From the start of the year I have been bullish JPY and all my calls have come to fruition. I foresaw it breaching a key level viz. 108 which it did. Next I saw it breach 105 purely on
a technical basis as after it breached the key 108 level, it was unable to garner bids and find a support. 105 was its next landing spot. 102.58 is the next key support which is the 50 Quarterly Simple Moving Average.

I see the Nikkei retracing upto its 5 Year Simple Moving Average, close to 12k levels.

For the Dollar Index (DXY Index) the 90.13 is a key support. It is the 100 Quarterly Simple Moving Average. If it breaches that, we can expect it to touch 86 handle. Continue to remain Bullish Dollar. EUR vs USD has a monthly resistance at 1.23 levels, see downside risks. Remain Bearish Euro.

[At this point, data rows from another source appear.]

GOBP_MACROMOLECULE_CATABOLIC_PROCESS
Mus musculus, MSigDB 2026.2.Mm, GO biological process

macromolecule catabolic process

Exact source: GO:0009057

Members (1686):
4930486L24Rik, A1cf, Abca2, Abcb1a, Abcb1b, Abce1, Abcg2, Abhd10, Abhd17a, Abhd17b, Abhd17c, Acr, Adam10, Adam8, Adam9, Adamts12, Adamts13, Adamts20, Adamts4, Adamts7, Adarb2, Adcy10, Adgrb1, Adra1b, Adra2a,
Adrb1, Adrm1, Adrm1b, Afg1l, Afg2b, Afg3l1, Afg3l2, Agap2, Agap3, Agbl4, Agl, Ago1, Ago2, Ago3, Ago4, Agt, Agtpbp1, Aifm1, Akirin2, Akt1, Alad, Alkbh5, Ambp, Ambra1, Amer1,
Amfr, Amn1, Anapc1, Anapc10, Anapc11, Anapc13, Anapc15, Anapc16, Anapc2, Anapc4, Anapc5, Anapc7, Ang, Ang2, Ang4, Ang5, Angel1, Angel2, Ankib1, Ankrd11, Ankrd9, Anks1, Ankzf1, Anxa2, Aoah,
Ap5z1, Apaf1, Apc, Apc2, Apex1, Apob, Apobec1, Apoc2, Apoe, App, Appbp2, Aqp11, Araf, Arel1, Arid5a, Arih1, Arih2, Ark2c, Ark2n, Armc5, Armc8, Arrb1, Arrb2, Arrdc1, Arsb,
Asb1, Asb11, Asb14, Asb16, Asb18, Asb2, Asb5, Asb7, Asb9, Ascc2, Ascc3, Ate1, Atg12, Atg2a, Atg2b, Atg3, Atg4b, Atg5, Atg7, Atg9b, Atm, Atp13a2, Atp5if1, Atraid, Atxn3,
Aup1, Aurka, Axin1, Axin2, Azin1, Azin2, Bag2, Bag3, Bag5, Bag6, Bap1, Bax, Bbs7, BC051665, Bcap29, Bcap31, Bcas2, Becn1, Becn2, Bfar, Bicc1, Birc2, Bloc1s2, Blvra, Bmal1,
Bnip3, Bnip3l, Boll, Brf1, Brinp1, Brsk2, Btg2, Btk, Btrc, C1qbp, C4bp, Cacng7, Cacul1, Calcr, Calr, Calr3, Camk4, Caml, Canx, Capn1, Capn10, Capn2, Capn3, Capns1, Caprin1,
Card19, Carhsp1, Casc3, Casp1, Casp12, Casp3, Casp7, Casp8, Cast, Cav1, Cbfa2t3, Cbl, Cblb, Cblc, Cbx4, Ccar2, Ccdc115, Ccdc22, Ccdc47, Ccdc6, Ccdc65, Ccin, Cck, Ccnf, Cd2ap,
Cd44, Cd81, Cdc16, Cdc20, Cdc20b, Cdc23, Cdc26, Cdc27, Cdc34, Cdc34b, Cdh1, Cdk1, Cdk5, Cdk5rap3, Cdk7, Cdkn2a, Ceacam1, Ceacam2, Cela1, Cela2a, Celf1, Cemip, Cemip2, Cenatac, Cep63,
Cfap161, Chek2, Chfr, Chi3l1, Chia1, Chil3, Chil4, Chil5, Chil6, Chit1, Chmp1a, Chmp1b, Chmp2a, Chmp2b, Chmp3, Chmp4c, Chmp5, Chmp6, Chmp7, Cidea, Cirbp, CK137956, Clec16a, Clgn, Cln3,
Cln8, Clock, Clpp, Clpx, Clu, Cma1, Cma2, Cnot1, Cnot10, Cnot2, Cnot3, Cnot4, Cnot6, Cnot6l, Cnot7, Cnot8, Cnot9, Commd1, Cop1, Cops3, Cpa1, Cpb2, Cpeb3, Cpn1, Crbn,
Crebrf, Cryz, Csdc2, Csde1, Csnk1a1, Csnk1d, Csnk1e, Csnk2a1, Csnk2a2, Csnk2b, Cst3, Cst7, Ctbs, Ctif, Ctnnb1, Ctrb1, Cts3, Cts7, Cts8, Ctsa, Ctsb, Ctsc, Ctsd, Ctsf, Ctsh,
Ctsj, Ctsk, Ctsl, Ctsm, Ctso, Ctsr, Ctss, Ctsw, Ctsz, Cuedc2, Cul1, Cul2, Cul3, Cul4a, Cul4b, Cul5, Cul7, Cul9, Cyp51, Dab2, Dab2ip, Dact1, Dazl, Dbr1, Dcaf1,
Dcaf11, Dcaf12, Dcaf13, Dcaf5, Dcp1a, Dcp1b, Dcp2, Dcps, Dcst1, Dda1, Ddb1, Ddi1, Ddi2, Ddit3, Ddrgk1, Ddx49, Ddx5, Dedd, Dennd3, Derl1, Derl2, Derl3, Desi1, Det1, Dffa,
Dffb, Dhx34, Dhx36, Dhx9, Dicer1, Dis3, Dis3l, Dis3l2, Disc1, Dkc1, Dlgap1, Dmac2, Dmwd, Dna2, Dnaaf4, Dnajb12, Dnajb2, Dnajb9, Dnajc10, Dnase1, Dnase1l1, Dnase1l2, Dnase1l3, Dnase2a, Dnase2b,
Dnd1, Dpp3, Dpp4, Dpp7, Dtl, Dtx1, Dtx2, Dtx3, Dtx3l, Dtx4, Dvl1, Dxo, Dysf, E2f1, Ecpas, Ecrg4, Ecscr, Edc3, Edc4, Edem1, Edem2, Edem3, Egf, Egfr, Egln2,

Nasdaq consolidating at current levels and so far has maintained not to breach 5 Month Simple Moving Average which acts like its support. SPX we spoke last time could see a retracement owing to US 10Y Tsy coming close to breaching a secular downtrend saw a 2% down move. 2679 key support level is 20 Week Simple Moving Average. It breached it on Friday, but managed to gain ground and close at 2690 levels. 2690 is a key resistance level from December 2017.

Under Spx, Info tech sector consolidates around 1200 levels for the past 3 months unable to breach those levels. Financials as we know is yoyo-ing around 500 levels for the past 3 months as well. Both of which explains SPX yoyo-ing around 2800 levels. Utilities looking rather weak.

Gold back to last week’s levels, but as I said, irrespective of Dollar strength, see gains in this commodity. Since 2017 it seems to be moving in an envelope where the 100 Month Simple Moving Average seems to be acting like a resistance for the trend and 20 Month Simple Moving Average as a support. While Oil I still remain bearish as it still remains below its 5 Month Simple Moving Average of $65pb.

Questions? Comments? Contact me at Tanya@rawatspeaks.com.

Copyright © 2018 Tanya Rawat. All rights reserved. These materials are proprietary to Tanya Rawat and may not be reproduced, modified, transmitted, transferred or distributed in any form without the prior written consent of the author Tanya Rawat.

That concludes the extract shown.